I have found that, depending on personality, environment and events it can takes just one more significant trauma, shock, stressor or one heavy dose of caregiving, combined with a general lack of support to find yourself, all too suddenly in dissociation, total shutdown or worse. The shutdowns were stress responses pushed to the limit, literally to a survival state.
The last thing a psychologist I saw, years ago, said at the end of our sessions, which I realise, retrospectively were about stress and anxiety, was not to wait so long to get help. At that point I was suffering, I see now from anxiety that caused severe symptoms but not shutdown.
Later, I didn't act on that advice, because experience taught me getting help was not straightforward and could cause more problems than it solved. But I didn't forget the lesson.
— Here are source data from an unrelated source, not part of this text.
Methylmalonyl-CoA mutase | Succinyl-CoA => (S)-Methylmalonyl-CoA | cytosol | - | WP_067465678.1 | -
Methylmalonyl-CoA epimerase | (R)-Methylmalonyl-CoA <=> (S)-Methylmalonyl-CoA | cytosol | 5.1.99.1 | WP_067452997.1 or WP_067457664.1 | -
Methylmalonyl-CoA mutase | Succinyl-CoA => (R)-Methylmalonyl-CoA | cytosol | 5.4.99.2 | WP_067465678.1 or (WP_067467546.1 and WP_067467549.1) | -
Phenylacetate-CoA ligase | ATP + CoA + Phenylacetic acid => AMP + Phenylacetyl-CoA + Diphosphate | cytosol | 6.2.1.30 | WP_084265485.1 | -
Ring 1,2-phenylacetyl-CoA epoxidase (NADPH) | H+ + NADPH + O2 + Phenylacetyl-CoA => H2O + NADP+ + Ring 1,2-epoxyphenylacetyl-CoA | cytosol | - | - | -
Ring 1,2-epoxyphenylacetyl-CoA isomerase (oxepin-CoA forming) | Ring 1,2-epoxyphenylacetyl-CoA <=> 2-oxepin-2(3H)-ylideneacetyl-CoA | cytosol | - | WP_067455490.1 | -
Oxepin-CoA hydrolase/ 3-oxo-5,6-dehydrosuberyl-CoA semialdehyde dehydrogenase (NADP+) | 2-oxepin-2(3H)-ylideneacetyl-CoA + 2 H2O + NADP+ => 3-oxo-5,6-dehydrosuberyl-CoA + 2 H+ + NADPH | cytosol | - | WP_067459254.1 | -
3-oxo-5,6-dehydrosuberyl-CoA thiolase | 3-oxo-5,6-dehydrosuberyl-CoA + CoA => 2,3-dehydroadipyl-CoA + Acetyl-CoA | cytosol | 2.3.1.223 | WP_067451378.1 and WP_067455490.1 | -
2,3-dehydroadipyl-CoA hydratase | 2,3-dehydroadipyl-CoA + H2O <=> (3S)-3-Hydroxyadipyl-CoA | cytosol | 4.2.1.17 | WP_067456713.1 or WP_084265077.1 | -
3-hydroxyadipyl-CoA dehydrogenase (NAD+) | (3S)-3-Hydroxyadipyl-CoA + NAD+ <=> H+ + NADH + 3-Oxoadipyl-CoA | cytosol | 1.1.1.35 | WP_067451376.1 | -
Acetyl-CoA:hexanoate-CoA transferase | Acetyl-CoA + Hexanoate (n-C6:0) => Acetate + Hexanoyl-CoA (n-C6:0CoA) | cytosol | 2.8.3.8 | WP_067460838.1 and WP_067461303.1 | -
Phosphoglycolate phosphatase | 2-Phosphoglycolate + H2O => Glycolate + Phosphate | cytosol | 3.1.3.18 | WP_067451421.1 or WP_067451520.1 or WP_067468433.1 | -
Glycolate oxidase | Glycolate + Ubiquinone-8 => Glyoxylate + Ubiquinol-8 | cytosol | - | WP_084265225.1 or (WP_067461766.1 and WP_067461767.1 and WP_067462043.1) | -
Glycolate oxidase | Glycolate + Menaquinone 8 => Glyoxylate + Menaquinol 8 | cytosol | - | WP_084265225.1 or (WP_067461766.1 and WP_067461767.1 and WP_067462043.1) | -
Glycolate oxidase | 2-Demethylmenaquinone 8 + Glycolate => 2-Demethylmenaquinol 8 + Glyoxylate | cytosol | - | WP_084265225.1 or (WP_067461766.1 and WP_067461767.1 and WP_067462043.1) | -
Phosphomannomutase | D-Mannose 1-phosphate <=> D-Mannose 6-phosphate | cytosol | 5.4.2.8 | WP_067453714.1 or WP_067454253.1 or WP_067454577.1 or WP_067468312.1 | -
Mannose 6-phosphate phosphatase | H2O + D-Mannose 6-phosphate => D-Mannose + Phosphate | cytosol | - | WP_067465540.1 | -
Hexokinase (D-mannose:ATP) | ATP + D-Mannose => ADP + H+ + D-Mannose 6-phosphate | cytosol | 2.7.1.7 | WP_084264367.1 | -
Taurine dioxygenase | 2-Oxoglutarate + O2 + Taurine => Aminoacetaldehyde + CO2 + H+ + Sulfite + Succinate | cytosol | 1.14.11.17 | WP_067464125.1 | -
Uridine hydrolase | H2O + Uridine => D-Ribose + Uracil | cytosol | 3.2.2.3 | WP_084264742.1 | -
3-methyl-2-oxopentanoate dehydrogenase (ferredoxin) | (S)-3-Methyl-2-oxopentanoate + CoA + Ferredoxin (oxidized form 4:2) <=> CO2 + H+ + 2-Methylbutanoyl-CoA + Ferredoxin (reduced form 4:2) | cytosol | - | - | -
Xylose isomerase | D-Xylose <=> D-Xylulose | cytosol | 5.3.1.5 | - | -
Xylulokinase | ATP + D-Xylulose => ADP + H+ + D-Xylulose 5-phosphate | cytosol | 2.7.1.17 | - | -
Acetate-CoA ligase (ADP-forming) | ATP + CoA + Propionate (n-C3:0) => ADP + Phosphate + Propanoyl-CoA | cytosol | 6.2.1.13 | WP_067453593.1 | -
Phosphate acetyltransferase | Phosphate + Propanoyl-CoA => CoA + Propanoyl phosphate | cytosol | 2.3.1.8 | - | -
Propionate kinase | ADP + Propanoyl phosphate <=> ATP + Propionate (n-C3:0) | cytosol | 2.7.2.15 | WP_067456086.1 | -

It's important to slow down, not to ignore or push past symptoms of severe anxiety, stress or exhaustion.
Sometimes slowing down is enough but if you've left it too long without listening to your body you may just have to call a stop, or your body will eventually, one way or another, do just that.
When the stalker turned up and wouldn't leave I had continuous chest pains. I went to hospital 24 hours later. My numbers showed a suspected heart attack. It turned out I hadn't had one. The previous year I'd had tests that showed my heart was that of someone twenty odd years younger. I credit that possibly with my survival. But I made the decision there and then to stop everything - my stressful course, and hiding the stalker harassment from mutual friends. I have never regretted it. I was warned in hospital about reducing stress. They said they saw people in there all the time with stress related heart attacks. I know people who have stress induced heart attacks. I have known people who have died from heart attacks in their forties and fifties. If you've reached those decades, very likely you do too.